RECORDS SHOWN -
──────────

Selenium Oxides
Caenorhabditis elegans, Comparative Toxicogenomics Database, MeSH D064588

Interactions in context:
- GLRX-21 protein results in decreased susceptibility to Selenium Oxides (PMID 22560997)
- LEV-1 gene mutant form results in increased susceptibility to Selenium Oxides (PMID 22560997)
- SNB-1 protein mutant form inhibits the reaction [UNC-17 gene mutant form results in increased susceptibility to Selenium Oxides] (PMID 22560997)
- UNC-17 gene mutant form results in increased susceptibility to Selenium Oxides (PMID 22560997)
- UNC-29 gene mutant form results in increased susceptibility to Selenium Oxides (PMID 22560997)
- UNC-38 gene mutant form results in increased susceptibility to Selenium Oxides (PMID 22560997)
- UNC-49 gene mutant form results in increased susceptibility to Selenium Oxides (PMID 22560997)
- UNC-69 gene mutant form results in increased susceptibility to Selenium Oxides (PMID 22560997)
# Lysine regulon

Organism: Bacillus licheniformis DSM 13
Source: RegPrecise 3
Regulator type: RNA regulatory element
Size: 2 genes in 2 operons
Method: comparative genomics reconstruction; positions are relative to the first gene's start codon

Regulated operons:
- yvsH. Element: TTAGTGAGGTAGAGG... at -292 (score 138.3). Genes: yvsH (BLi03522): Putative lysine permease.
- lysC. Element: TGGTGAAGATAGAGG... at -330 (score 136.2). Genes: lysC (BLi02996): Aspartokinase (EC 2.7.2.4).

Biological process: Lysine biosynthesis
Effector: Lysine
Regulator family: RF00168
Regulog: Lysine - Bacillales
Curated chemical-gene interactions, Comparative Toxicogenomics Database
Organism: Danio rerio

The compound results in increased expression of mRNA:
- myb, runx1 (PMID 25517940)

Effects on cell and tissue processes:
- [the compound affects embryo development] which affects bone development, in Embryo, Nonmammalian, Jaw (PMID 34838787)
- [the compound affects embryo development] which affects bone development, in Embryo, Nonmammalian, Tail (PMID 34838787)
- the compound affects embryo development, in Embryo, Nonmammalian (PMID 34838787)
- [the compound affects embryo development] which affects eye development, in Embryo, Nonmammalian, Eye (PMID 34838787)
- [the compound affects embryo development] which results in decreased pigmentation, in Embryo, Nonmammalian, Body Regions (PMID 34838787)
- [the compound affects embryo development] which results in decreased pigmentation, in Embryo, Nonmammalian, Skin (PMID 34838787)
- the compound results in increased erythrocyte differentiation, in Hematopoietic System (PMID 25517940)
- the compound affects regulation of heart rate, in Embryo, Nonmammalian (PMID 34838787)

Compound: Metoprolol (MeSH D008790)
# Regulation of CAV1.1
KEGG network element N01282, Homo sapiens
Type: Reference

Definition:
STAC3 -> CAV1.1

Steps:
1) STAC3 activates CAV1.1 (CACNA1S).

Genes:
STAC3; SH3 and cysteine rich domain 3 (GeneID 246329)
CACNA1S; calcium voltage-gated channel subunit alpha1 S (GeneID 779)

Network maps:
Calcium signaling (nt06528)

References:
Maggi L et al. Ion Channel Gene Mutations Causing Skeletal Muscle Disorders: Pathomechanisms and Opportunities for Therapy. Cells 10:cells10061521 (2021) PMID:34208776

──────────

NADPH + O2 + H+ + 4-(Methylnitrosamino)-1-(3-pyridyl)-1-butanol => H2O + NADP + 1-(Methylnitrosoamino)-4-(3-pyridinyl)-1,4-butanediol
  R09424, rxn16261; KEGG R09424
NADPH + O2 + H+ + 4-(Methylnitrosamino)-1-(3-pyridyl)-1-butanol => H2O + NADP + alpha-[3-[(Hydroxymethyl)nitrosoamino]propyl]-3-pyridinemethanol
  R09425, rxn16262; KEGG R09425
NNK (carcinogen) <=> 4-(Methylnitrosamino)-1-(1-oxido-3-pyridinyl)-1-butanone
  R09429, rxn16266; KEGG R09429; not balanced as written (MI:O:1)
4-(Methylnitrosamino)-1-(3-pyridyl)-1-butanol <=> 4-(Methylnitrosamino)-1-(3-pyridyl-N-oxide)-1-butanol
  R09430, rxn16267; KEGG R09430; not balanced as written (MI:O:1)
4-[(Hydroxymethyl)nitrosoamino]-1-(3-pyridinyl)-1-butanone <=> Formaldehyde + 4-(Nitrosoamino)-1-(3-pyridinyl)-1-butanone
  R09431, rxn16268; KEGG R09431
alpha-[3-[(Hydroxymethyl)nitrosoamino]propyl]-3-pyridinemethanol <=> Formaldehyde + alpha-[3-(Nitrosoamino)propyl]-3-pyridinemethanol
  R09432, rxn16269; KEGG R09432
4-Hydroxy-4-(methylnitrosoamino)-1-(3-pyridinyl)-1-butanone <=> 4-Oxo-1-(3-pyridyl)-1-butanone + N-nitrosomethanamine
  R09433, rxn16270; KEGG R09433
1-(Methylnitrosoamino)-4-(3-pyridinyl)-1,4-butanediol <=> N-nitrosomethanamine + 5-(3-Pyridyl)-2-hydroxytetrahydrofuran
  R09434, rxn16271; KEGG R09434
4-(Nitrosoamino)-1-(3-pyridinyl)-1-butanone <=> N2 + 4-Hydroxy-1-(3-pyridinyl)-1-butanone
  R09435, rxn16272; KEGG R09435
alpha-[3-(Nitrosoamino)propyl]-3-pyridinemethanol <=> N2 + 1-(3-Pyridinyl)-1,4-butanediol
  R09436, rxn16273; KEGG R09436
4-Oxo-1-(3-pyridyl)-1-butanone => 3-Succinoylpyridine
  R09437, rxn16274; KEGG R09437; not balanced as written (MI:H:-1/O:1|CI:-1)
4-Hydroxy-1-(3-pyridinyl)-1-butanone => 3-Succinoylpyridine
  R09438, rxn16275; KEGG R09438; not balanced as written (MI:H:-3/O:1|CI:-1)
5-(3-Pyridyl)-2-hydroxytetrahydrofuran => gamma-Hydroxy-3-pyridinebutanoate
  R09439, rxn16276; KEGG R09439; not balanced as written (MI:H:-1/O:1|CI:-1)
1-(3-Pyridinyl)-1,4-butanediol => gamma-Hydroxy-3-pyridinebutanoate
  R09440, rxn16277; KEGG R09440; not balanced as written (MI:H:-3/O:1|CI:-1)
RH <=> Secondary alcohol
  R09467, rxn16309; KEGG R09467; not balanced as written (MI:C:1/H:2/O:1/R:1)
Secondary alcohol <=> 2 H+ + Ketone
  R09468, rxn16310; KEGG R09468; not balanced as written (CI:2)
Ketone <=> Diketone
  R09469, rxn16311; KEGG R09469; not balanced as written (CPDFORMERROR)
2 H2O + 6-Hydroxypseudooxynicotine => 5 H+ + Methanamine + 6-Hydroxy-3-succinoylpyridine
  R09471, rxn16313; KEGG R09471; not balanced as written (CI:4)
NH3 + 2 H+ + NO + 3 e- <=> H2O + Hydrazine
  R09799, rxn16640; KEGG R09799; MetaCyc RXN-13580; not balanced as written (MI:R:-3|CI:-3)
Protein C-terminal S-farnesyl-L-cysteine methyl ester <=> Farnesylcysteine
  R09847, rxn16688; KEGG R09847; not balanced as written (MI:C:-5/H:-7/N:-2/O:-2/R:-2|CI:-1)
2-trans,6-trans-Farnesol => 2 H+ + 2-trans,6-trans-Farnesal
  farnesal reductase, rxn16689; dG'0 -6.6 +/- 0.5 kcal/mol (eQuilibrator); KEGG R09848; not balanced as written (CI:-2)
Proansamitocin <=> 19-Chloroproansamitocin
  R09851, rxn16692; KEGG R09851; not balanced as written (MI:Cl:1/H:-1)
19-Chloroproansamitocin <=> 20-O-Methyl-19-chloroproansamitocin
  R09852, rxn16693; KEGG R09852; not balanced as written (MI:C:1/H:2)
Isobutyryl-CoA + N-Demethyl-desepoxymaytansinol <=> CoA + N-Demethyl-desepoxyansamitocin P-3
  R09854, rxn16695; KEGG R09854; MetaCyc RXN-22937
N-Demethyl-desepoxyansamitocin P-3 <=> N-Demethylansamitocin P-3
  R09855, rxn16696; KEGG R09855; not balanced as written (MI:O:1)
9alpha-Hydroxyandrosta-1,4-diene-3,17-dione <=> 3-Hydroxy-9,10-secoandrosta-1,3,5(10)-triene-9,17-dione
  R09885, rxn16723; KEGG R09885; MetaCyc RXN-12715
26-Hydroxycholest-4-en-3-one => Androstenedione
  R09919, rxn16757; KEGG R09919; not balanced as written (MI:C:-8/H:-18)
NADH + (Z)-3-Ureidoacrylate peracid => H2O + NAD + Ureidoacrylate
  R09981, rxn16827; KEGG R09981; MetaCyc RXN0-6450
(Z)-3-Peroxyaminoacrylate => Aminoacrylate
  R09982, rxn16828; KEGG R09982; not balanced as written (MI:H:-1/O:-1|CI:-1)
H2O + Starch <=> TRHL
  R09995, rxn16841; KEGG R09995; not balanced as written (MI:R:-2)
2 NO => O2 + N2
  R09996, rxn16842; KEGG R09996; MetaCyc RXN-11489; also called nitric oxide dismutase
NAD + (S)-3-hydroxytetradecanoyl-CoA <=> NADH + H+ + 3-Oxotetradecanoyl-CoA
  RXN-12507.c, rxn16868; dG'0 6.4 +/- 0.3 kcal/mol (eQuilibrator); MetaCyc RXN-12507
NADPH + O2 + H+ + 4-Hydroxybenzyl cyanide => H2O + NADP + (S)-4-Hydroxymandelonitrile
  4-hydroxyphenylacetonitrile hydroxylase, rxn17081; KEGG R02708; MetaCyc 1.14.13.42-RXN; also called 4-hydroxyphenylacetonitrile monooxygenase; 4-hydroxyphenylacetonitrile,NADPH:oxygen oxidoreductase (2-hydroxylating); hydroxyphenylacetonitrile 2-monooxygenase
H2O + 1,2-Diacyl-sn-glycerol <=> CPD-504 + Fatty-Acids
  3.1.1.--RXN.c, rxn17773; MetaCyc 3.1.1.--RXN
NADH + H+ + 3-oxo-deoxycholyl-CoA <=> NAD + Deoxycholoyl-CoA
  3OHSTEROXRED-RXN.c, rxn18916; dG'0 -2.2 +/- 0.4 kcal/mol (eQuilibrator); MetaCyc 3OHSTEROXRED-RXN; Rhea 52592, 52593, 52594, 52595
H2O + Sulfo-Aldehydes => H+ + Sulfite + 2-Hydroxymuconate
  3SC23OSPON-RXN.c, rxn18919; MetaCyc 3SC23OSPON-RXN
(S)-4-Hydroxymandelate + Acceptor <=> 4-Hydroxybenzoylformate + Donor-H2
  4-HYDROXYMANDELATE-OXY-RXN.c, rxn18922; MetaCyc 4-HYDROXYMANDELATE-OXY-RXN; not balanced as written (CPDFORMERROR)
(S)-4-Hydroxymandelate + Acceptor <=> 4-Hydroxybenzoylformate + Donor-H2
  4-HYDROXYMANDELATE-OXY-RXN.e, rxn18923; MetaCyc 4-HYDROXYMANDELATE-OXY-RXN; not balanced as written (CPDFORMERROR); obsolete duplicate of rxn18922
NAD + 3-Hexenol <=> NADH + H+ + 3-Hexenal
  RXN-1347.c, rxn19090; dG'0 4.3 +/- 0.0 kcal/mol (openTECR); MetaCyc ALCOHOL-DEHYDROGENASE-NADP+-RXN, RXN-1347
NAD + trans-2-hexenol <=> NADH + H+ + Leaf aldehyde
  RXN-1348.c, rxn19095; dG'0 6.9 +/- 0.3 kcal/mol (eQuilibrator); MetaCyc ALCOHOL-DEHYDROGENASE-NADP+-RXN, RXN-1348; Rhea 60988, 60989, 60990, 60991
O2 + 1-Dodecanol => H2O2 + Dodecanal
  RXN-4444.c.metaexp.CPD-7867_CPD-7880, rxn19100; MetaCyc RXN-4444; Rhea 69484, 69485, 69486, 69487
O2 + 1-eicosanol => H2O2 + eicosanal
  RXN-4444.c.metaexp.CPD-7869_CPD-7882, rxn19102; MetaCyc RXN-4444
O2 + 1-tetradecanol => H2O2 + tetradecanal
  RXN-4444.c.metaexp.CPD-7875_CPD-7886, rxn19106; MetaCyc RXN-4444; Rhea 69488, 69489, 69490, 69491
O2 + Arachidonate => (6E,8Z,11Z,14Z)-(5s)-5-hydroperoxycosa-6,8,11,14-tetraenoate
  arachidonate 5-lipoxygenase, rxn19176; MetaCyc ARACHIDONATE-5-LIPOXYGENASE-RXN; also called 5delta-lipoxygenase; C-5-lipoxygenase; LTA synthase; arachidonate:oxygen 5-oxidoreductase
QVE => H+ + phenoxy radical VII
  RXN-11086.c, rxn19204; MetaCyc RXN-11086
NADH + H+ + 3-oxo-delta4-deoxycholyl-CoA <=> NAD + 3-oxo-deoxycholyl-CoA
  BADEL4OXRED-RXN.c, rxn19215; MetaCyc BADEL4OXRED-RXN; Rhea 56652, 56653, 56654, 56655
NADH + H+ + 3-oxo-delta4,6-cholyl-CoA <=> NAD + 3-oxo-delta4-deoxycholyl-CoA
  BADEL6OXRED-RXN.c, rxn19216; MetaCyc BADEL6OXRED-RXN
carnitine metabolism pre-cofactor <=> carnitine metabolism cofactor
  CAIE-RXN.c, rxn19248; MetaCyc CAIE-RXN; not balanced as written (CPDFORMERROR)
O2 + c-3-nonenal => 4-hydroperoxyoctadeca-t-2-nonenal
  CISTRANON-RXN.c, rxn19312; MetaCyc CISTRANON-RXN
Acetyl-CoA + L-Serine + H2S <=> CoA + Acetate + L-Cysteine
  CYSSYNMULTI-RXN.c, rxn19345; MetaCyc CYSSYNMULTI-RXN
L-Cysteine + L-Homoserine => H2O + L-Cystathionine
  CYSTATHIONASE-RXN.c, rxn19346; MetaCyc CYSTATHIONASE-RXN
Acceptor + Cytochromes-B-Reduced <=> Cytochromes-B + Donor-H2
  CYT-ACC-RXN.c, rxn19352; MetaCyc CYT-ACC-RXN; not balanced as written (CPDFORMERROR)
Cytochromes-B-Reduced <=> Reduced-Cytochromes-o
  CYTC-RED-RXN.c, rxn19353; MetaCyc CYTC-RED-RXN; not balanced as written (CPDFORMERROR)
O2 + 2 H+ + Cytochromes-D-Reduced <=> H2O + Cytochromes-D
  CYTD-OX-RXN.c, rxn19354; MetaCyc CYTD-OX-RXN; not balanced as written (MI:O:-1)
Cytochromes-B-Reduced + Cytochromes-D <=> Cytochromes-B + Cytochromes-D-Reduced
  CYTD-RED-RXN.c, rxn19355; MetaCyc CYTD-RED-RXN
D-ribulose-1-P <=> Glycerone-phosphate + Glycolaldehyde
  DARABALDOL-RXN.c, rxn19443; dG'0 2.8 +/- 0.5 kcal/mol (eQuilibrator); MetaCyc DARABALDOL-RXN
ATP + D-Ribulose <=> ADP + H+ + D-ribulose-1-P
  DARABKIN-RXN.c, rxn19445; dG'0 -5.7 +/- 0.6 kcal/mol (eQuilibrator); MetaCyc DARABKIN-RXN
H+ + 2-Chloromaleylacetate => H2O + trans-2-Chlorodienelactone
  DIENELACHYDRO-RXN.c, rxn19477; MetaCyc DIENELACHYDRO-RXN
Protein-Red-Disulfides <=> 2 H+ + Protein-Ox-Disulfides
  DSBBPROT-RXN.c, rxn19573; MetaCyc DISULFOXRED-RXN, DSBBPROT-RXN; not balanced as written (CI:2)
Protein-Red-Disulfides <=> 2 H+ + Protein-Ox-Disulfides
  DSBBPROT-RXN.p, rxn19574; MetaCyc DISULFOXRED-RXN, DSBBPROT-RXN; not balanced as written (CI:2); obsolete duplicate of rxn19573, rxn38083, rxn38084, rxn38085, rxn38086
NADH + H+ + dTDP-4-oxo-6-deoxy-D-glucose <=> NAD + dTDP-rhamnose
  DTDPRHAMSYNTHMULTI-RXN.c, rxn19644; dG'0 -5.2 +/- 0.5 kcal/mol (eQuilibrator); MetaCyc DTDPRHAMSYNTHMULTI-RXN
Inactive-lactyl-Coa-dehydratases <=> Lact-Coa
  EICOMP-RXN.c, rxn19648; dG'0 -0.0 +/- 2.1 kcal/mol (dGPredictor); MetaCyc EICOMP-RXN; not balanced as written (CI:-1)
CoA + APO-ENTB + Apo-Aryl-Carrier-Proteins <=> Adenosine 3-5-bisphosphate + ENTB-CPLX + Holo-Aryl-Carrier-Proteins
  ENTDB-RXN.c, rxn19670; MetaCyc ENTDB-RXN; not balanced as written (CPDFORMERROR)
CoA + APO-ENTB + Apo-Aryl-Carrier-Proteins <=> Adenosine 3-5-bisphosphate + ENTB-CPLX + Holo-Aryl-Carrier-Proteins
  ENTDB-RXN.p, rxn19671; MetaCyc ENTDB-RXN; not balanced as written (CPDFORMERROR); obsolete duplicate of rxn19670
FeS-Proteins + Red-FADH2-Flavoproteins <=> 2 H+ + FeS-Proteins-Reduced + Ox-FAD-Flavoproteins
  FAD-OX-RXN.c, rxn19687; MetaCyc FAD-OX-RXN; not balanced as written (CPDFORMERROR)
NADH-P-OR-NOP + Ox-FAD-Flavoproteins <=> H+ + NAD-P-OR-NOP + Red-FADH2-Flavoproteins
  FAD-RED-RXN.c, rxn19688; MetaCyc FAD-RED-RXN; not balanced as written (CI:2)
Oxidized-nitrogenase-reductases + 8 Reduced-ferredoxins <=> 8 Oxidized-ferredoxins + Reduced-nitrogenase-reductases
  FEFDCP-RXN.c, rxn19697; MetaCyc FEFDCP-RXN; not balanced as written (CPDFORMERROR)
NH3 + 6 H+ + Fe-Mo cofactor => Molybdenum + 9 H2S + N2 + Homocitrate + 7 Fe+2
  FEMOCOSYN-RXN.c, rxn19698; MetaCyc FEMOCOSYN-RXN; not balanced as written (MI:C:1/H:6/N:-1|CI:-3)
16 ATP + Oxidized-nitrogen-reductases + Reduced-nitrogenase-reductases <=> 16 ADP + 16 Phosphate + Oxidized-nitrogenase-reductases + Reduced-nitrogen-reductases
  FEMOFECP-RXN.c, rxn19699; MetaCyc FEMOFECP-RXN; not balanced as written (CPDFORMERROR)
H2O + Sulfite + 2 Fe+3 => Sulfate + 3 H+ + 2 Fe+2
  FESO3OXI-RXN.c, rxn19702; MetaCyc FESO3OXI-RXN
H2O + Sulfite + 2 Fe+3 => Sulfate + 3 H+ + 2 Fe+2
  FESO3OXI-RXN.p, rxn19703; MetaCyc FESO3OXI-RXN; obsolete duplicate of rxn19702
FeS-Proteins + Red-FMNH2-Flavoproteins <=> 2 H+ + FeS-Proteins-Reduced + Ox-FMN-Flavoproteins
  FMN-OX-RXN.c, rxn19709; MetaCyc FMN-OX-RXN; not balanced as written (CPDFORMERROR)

──────────

Give back precisely the lines above that start at the line containing "CYSSYNMULTI-RXN.c, rxn19345; MetaCyc" and end at the line containing "Acceptor + Cytochromes-B-Reduced", inclusive. No other lines belong in the output.

TASK ANSWER -
  CYSSYNMULTI-RXN.c, rxn19345; MetaCyc CYSSYNMULTI-RXN
L-Cysteine + L-Homoserine => H2O + L-Cystathionine
  CYSTATHIONASE-RXN.c, rxn19346; MetaCyc CYSTATHIONASE-RXN
Acceptor + Cytochromes-B-Reduced <=> Cytochromes-B + Donor-H2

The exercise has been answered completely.